[WHAT YOU HAVE TO DO]:
Give back the full data, retyped precisely.

[DATASET EXTRACT]:
# Biosynthesis of various plant secondary metabolites - Pseudomonas tremae
KEGG pathway ptre00999
Organism: Pseudomonas tremae (Prokaryotes > Bacteria > other Gammaproteobacteria > Pseudomonas)
Only part of this genome's gene assignments is listed here.
Class: Metabolism > Biosynthesis of other secondary metabolites

Reactions:
cis-beta-D-Glucosyl-2-hydroxycinnamate => cis-2-Hydroxycinnamate. cis-beta-D-Glucosyl-2-hydroxycinnamate + H2O <=> cis-2-Hydroxycinnamate + D-Glucose (R04998, EC 3.2.1.21). Catalysed by beta-glucosidase: I9H09_10970.
3-Dehydroshikimate => 3,5-Dehydroshikimate. 3-Dehydroshikimate + NADP+ <=> 3,5-Dehydroshikimate + NADPH + H+ (R12885, EC 1.1.1.25). Catalysed by shikimate dehydrogenase: I9H09_13505, aroE (I9H09_25575).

[EXERCISE SOLUTION]:
# Biosynthesis of various plant secondary metabolites - Pseudomonas tremae
KEGG pathway ptre00999
Organism: Pseudomonas tremae (Prokaryotes > Bacteria > other Gammaproteobacteria > Pseudomonas)
Only part of this genome's gene assignments is listed here.
Class: Metabolism > Biosynthesis of other secondary metabolites

Reactions:
cis-beta-D-Glucosyl-2-hydroxycinnamate => cis-2-Hydroxycinnamate. cis-beta-D-Glucosyl-2-hydroxycinnamate + H2O <=> cis-2-Hydroxycinnamate + D-Glucose (R04998, EC 3.2.1.21). Catalysed by beta-glucosidase: I9H09_10970.
3-Dehydroshikimate => 3,5-Dehydroshikimate. 3-Dehydroshikimate + NADP+ <=> 3,5-Dehydroshikimate + NADPH + H+ (R12885, EC 1.1.1.25). Catalysed by shikimate dehydrogenase: I9H09_13505, aroE (I9H09_25575).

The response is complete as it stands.